If you follow these basic guidelines and keep an eye out for the Top Ten common poisonous plants you should fair just fine. Make sure to educate your family and other families too!


5 Responses to Watch Out! Poisonous Plants of Hawaii Identification Guide

  1. Carol Caseylittell February 14, 2019 at 11:02 am #

    Mahalo nui loa. So much for the info on your blog. Especially important the pictures of dangerous/poisonous plants. Had someone tell me of a plant and thought it was a japanese maple. Turns out it was a cassava plant. It was fine to grow my green beans on until August. The oils gave me one serious rash! Alcohol helped get it off my skin. I have small pets and must be on the look out for them. Just changed my mind about planting the kukui near them.

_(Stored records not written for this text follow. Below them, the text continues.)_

Further reactions
* 2-Oxoglutarate <=> L-Glutamate. L-Alanine + 2-Oxoglutarate <=> Pyruvate + L-Glutamate (R00258, EC 2.6.1.2). Catalysed by alanine-synthesizing transaminase: LI64_14800.
* Links 2-Oxoglutarate + L-Phenylalanine and L-Glutamate + Phenylpyruvate. L-Phenylalanine + 2-Oxoglutarate <=> Phenylpyruvate + L-Glutamate (R00694, EC 2.6.1.1). Catalysed by aspartate aminotransferase: LI64_07910.
* Links 2-Oxoglutarate + L-Tyrosine and L-Glutamate + 3-(4-Hydroxyphenyl)pyruvate. L-Tyrosine + 2-Oxoglutarate <=> 3-(4-Hydroxyphenyl)pyruvate + L-Glutamate (R00734, EC 2.6.1.1). Catalysed by aspartate aminotransferase: LI64_07910.
* 2-Oxoglutarate => Succinyl-CoA. 2-Oxoglutarate + CoA + NAD+ <=> Succinyl-CoA + CO2 + NADH + H+ (R08549, EC 1.2.1.105). Catalysed by 2-oxoglutarate dehydrogenase E1 component: LI64_06740; dihydrolipoyl dehydrogenase: LI64_03880; 2-oxoglutarate dehydrogenase E2 component (dihydrolipoamide succinyltransferase): LI64_06745.
* 2-Oxoadipate => Glutaryl-CoA. 2-Oxoadipate + CoA + NAD+ <=> Glutaryl-CoA + CO2 + NADH + H+ (R01933, EC 1.2.1.-). Catalysed by dihydrolipoyl dehydrogenase: LI64_03880; 2-oxoglutarate dehydrogenase E2 component (dihydrolipoamide succinyltransferase): LI64_06745.
* (S)-2-Acetolactate => (R)-Acetoin. (S)-2-Acetolactate <=> (R)-Acetoin + CO2 (R02948, EC 4.1.1.5). Catalysed by acetolactate decarboxylase: LI64_06060.
* 3-Methyl-2-oxobutanoic acid => 2-Methylpropanoyl-CoA. 3-Methyl-2-oxobutanoic acid + CoA + NAD+ <=> 2-Methylpropanoyl-CoA + CO2 + NADH + H+ (R01210, EC 1.2.1.25). Catalysed by dihydrolipoyl dehydrogenase: LI64_03880.
* 2-Oxobutanoate <=> (S)-2-Aminobutanoate. (S)-2-Aminobutanoate + 2-Oxoglutarate <=> 2-Oxobutanoate + L-Glutamate (R10991, EC 2.6.1.42). Catalysed by branched-chain amino acid aminotransferase: LI64_21135.
* (S)-3-Methyl-2-oxopentanoic acid => (S)-2-Methylbutanoyl-CoA. (S)-3-Methyl-2-oxopentanoic acid + CoA + NAD+ <=> (S)-2-Methylbutanoyl-CoA + CO2 + NADH + H+ (R03171, EC 1.2.1.25). Catalysed by dihydrolipoyl dehydrogenase: LI64_03880.
* Oxaloacetate <=> L-Aspartate. L-Aspartate + 2-Oxoglutarate <=> Oxaloacetate + L-Glutamate (R00355, EC 2.6.1.1). Catalysed by aspartate aminotransferase: LI64_07910.
* alpha-Isopropylmalate => (2R,3S)-3-Isopropylmalate. (2R,3S)-3-Isopropylmalate <=> alpha-Isopropylmalate (R10170, EC 4.2.1.33). Catalysed by 3-isopropylmalate/(R)-2-methylmalate dehydratase large subunit: LI64_03665; 3-isopropylmalate/(R)-2-methylmalate dehydratase small subunit: leuD.
* (2R,3S)-3-Isopropylmalate => 4-Methyl-2-oxopentanoate. (2R,3S)-3-Isopropylmalate + NAD+ <=> 4-Methyl-2-oxopentanoate + CO2 + NADH + H+ (R10052, EC 1.1.1.85). Catalysed by 3-isopropylmalate dehydrogenase: LI64_03670.
* 4-Methyl-2-oxopentanoate <=> L-Leucine. L-Leucine + 2-Oxoglutarate <=> 4-Methyl-2-oxopentanoate + L-Glutamate (R01090, EC 2.6.1.42). Catalysed by branched-chain amino acid aminotransferase: LI64_21135.
* 4-Methyl-2-oxopentanoate => 3-Methylbutanoyl-CoA. 4-Methyl-2-oxopentanoate + CoA + NAD+ <=> 3-Methylbutanoyl-CoA + CO2 + NADH + H+ (R01651, EC 1.2.1.25). Catalysed by dihydrolipoyl dehydrogenase: LI64_03880.
* 2-(2'-Methylthio)ethylmalic acid <=> 3-(2'-Methylthio)ethylmalic acid (R08620, EC 4.2.1.170). Catalysed by 3-isopropylmalate/(R)-2-methylmalate dehydratase large subunit: LI64_03665.
* Links 2-Oxo-5-methylthiopentanoic acid and Homomethionine. 2-Oxo-5-methylthiopentanoic acid + L-Amino acid <=> Homomethionine + 2-Oxo acid (R08622, EC 2.6.1.-). Catalysed by branched-chain amino acid aminotransferase: LI64_21135.
* 2-(3'-Methylthio)propylmalic acid <=> 3-(3'-Methylthio)propylmalic acid (R08624, EC 4.2.1.170). Catalysed by 3-isopropylmalate/(R)-2-methylmalate dehydratase large subunit: LI64_03665.
* Links 2-Oxo-6-methylthiohexanoic acid and Dihomomethionine. 2-Oxo-6-methylthiohexanoic acid + L-Amino acid <=> Dihomomethionine + 2-Oxo acid (R08626, EC 2.6.1.-). Catalysed by branched-chain amino acid aminotransferase: LI64_21135.
* 2-(4'-Methylthio)butylmalic acid <=> 3-(4'-Methylthio)butylmalic acid (R08628, EC 4.2.1.170). Catalysed by 3-isopropylmalate/(R)-2-methylmalate dehydratase large subunit: LI64_03665.
* 2-(5'-Methylthio)pentylmalic acid <=> 3-(5'-Methylthio)pentylmalic acid (R08634, EC 4.2.1.170). Catalysed by 3-isopropylmalate/(R)-2-methylmalate dehydratase large subunit: LI64_03665.
* 2-(6'-Methylthio)hexylmalic acid <=> 3-(6'-Methylthio)hexylmalic acid (R08641, EC 4.2.1.170). Catalysed by 3-isopropylmalate/(R)-2-methylmalate dehydratase large subunit: LI64_03665.
* 2-(7'-Methylthio)heptylmalic acid <=> 3-(7'-Methylthio)heptylmalic acid (R08645, EC 4.2.1.170). Catalysed by 3-isopropylmalate/(R)-2-methylmalate dehydratase large subunit: LI64_03665.

Modules complete in this genome
* Valine/isoleucine biosynthesis, pyruvate => valine / 2-oxobutanoate => isoleucine (M00019)
* Ornithine biosynthesis, glutamate => ornithine (M00028)
* Citrate cycle, first carbon oxidation, oxaloacetate => 2-oxoglutarate (M00010)
* Citrate cycle, second carbon oxidation, 2-oxoglutarate => oxaloacetate (M00011)
* Leucine biosynthesis, 2-oxoisovalerate => 2-oxoisocaproate (M00432)
* Pyruvate oxidation, pyruvate => acetyl-CoA (M00307)

Related pathways
* Citrate cycle (TCA cycle); Arginine biosynthesis; Alanine, aspartate and glutamate metabolism; Glycine, serine and threonine metabolism; Cysteine and methionine metabolism; Valine, leucine and isoleucine biosynthesis; Lysine biosynthesis; Lysine degradation; Pyruvate metabolism; Propanoate metabolism; Methane metabolism
## Reaction sequence 4
1. CO2 <=> CO. CO + H2O + 2 Oxidized ferredoxin <=> CO2 + 2 Reduced ferredoxin + 2 H+ (R07157, EC 1.2.7.4). Catalysed by anaerobic carbon-monoxide dehydrogenase iron sulfur subunit: FAK_30010, FAK_39650; anaerobic carbon-monoxide dehydrogenase catalytic subunit: cooS (FAK_40980), cooS (FAK_42020).
2. From the substrate of step 1: CO2 => Formate. Formate + NADP+ <=> CO2 + NADPH + H+ (R00134, EC 1.17.1.10). Catalysed by formate dehydrogenase (NADP+) alpha subunit: FAK_07840, FAK_16570.
3. Formate + Tetrahydrofolate => 10-Formyltetrahydrofolate. Tetrahydrofolate + Formate + ATP <=> ADP + Orthophosphate + 10-Formyltetrahydrofolate (R00943, EC 6.3.4.3). Catalysed by formate--tetrahydrofolate ligase: fhs (FAK_11430).
4. 10-Formyltetrahydrofolate => 5,10-Methenyltetrahydrofolate. 5,10-Methenyltetrahydrofolate + H2O <=> 10-Formyltetrahydrofolate + H+ (R01655, EC 3.5.4.9). Catalysed by methylenetetrahydrofolate dehydrogenase (NADP+) / methenyltetrahydrofolate cyclohydrolase: FAK_27900; methenyltetrahydrofolate cyclohydrolase: FAK_27910.
5. 5,10-Methenyltetrahydrofolate => 5,10-Methylenetetrahydrofolate. 5,10-Methylenetetrahydrofolate + NADP+ <=> 5,10-Methenyltetrahydrofolate + NADPH (R01220, EC 1.5.1.5). Catalysed by methylenetetrahydrofolate dehydrogenase (NADP+) / methenyltetrahydrofolate cyclohydrolase: FAK_27900.
6. 5,10-Methylenetetrahydrofolate => 5-Methyltetrahydrofolate. 5-Methyltetrahydrofolate + NAD+ <=> 5,10-Methylenetetrahydrofolate + NADH + H+ (R07168, EC 1.5.1.54). Catalysed by methylenetetrahydrofolate reductase (NADH): FAK_11480, FAK_11880, FAK_17140, FAK_19050.
7. CO + 5-Methyltetrahydrofolate => Tetrahydrofolate + Acetyl-CoA. 5-Methyltetrahydrofolate + Co(I) corrinoid protein + H+ <=> Methyl-Co(III) corrinoid protein + Tetrahydrofolate (R02289, EC 2.1.1.258). Catalysed by 5-methyltetrahydrofolate corrinoid/iron sulfur protein methyltransferase: FAK_22470, FAK_41990. Then: Acetyl-CoA + Co(I) corrinoid protein + H+ <=> CO + Methyl-Co(III) corrinoid protein + CoA (R08433, EC 2.3.1.169). Catalysed by acetyl-CoA synthase: FAK_42010. Alternatively: Tetrahydrofolate + Acetyl-CoA <=> 5-Methyltetrahydrofolate + CoA + CO (R10243, EC 2.1.1.258, 2.3.1.169). Catalysed by acetyl-CoA decarbonylase/synthase, CODH/ACS complex subunit delta: FAK_42030; acetyl-CoA decarbonylase/synthase, CODH/ACS complex subunit gamma: FAK_42000; acetyl-CoA synthase: FAK_42010; 5-methyltetrahydrofolate corrinoid/iron sulfur protein methyltransferase: FAK_22470, FAK_41990.

## Reaction sequence 5
1. Glycine + Lipoylprotein <=> [Protein]-S8-aminomethyldihydrolipoyllysine + CO2 (R03425, EC 1.4.4.2). Catalysed by glycine cleavage system P protein (glycine dehydrogenase) subunit 1: gcvPA (FAK_29920); glycine cleavage system P protein (glycine dehydrogenase) subunit 2: gcvPB (FAK_29910).
2. [Protein]-S8-aminomethyldihydrolipoyllysine + Tetrahydrofolate <=> Dihydrolipoylprotein + 5,10-Methylenetetrahydrofolate + Ammonia (R04125, EC 2.1.2.10). Catalysed by glycine cleavage system T protein (aminomethyltransferase): FAK_29940.
3. Dihydrolipoylprotein => Lipoylprotein. Dihydrolipoylprotein + NAD+ <=> Lipoylprotein + NADH + H+ (R03815, EC 1.8.1.4). Catalysed by dihydrolipoyl dehydrogenase: acoL, FAK_17430, FAK_25900.
4. From the substrate of step 2: Glycine + Tetrahydrofolate => Ammonia + 5,10-Methylenetetrahydrofolate. Glycine + Tetrahydrofolate + NAD+ <=> 5,10-Methylenetetrahydrofolate + Ammonia + CO2 + NADH + H+ (R01221, EC 1.4.1.27). Catalysed by glycine cleavage system P protein (glycine dehydrogenase) subunit 1: gcvPA; glycine cleavage system P protein (glycine dehydrogenase) subunit 2: gcvPB; dihydrolipoyl dehydrogenase: acoL, FAK_17430, FAK_25900; glycine cleavage system T protein (aminomethyltransferase): FAK_29940; glycine cleavage system H protein: gcvH (FAK_04500), gcvH (FAK_17410), gcvH (FAK_17500), gcvH (FAK_21890), gcvH (FAK_29930), gcvH (FAK_38710).

## Reaction sequence 6
1. L-Serine => O-Acetyl-L-serine. L-Serine + Acetyl-CoA <=> O-Acetyl-L-serine + CoA (R00586, EC 2.3.1.30). Catalysed by serine O-acetyltransferase: FAK_35330.
2. O-Acetyl-L-serine + Hydrogen sulfide => L-Cysteine. O-Acetyl-L-serine + Hydrogen sulfide <=> L-Cysteine + Acetate (R00897, EC 2.5.1.47). Catalysed by cysteine synthase: cysK (FAK_35320).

  2. Ron Ross August 3, 2019 at 5:09 pm #

    After reading this article I realized now what caused the itching red rash and espicially burning eyes after I got my older dog out of a ditch he could not crawl out of. Although the pictures you see here is a little fuzzy it is no dought a pencil plant, I didn’t come into direct contact with it but the ground around it must have some residue. Five days later the itching and redness is subsidised. WOW

  3. Mary Lyons March 4, 2020 at 12:28 pm #

    Thanks so much! Now I know that Hawaii has many poisonous plants as well as animals.

    • Wendy Wilde June 26, 2020 at 8:37 pm #

      Can a Niihau plant poison a dog or person?

  4. Arnie Serota March 21, 2021 at 10:08 am #

    Oleanders and “be stills” have been known to cause blindness if the sap gets into your eyes. when trimming, please wear goggles.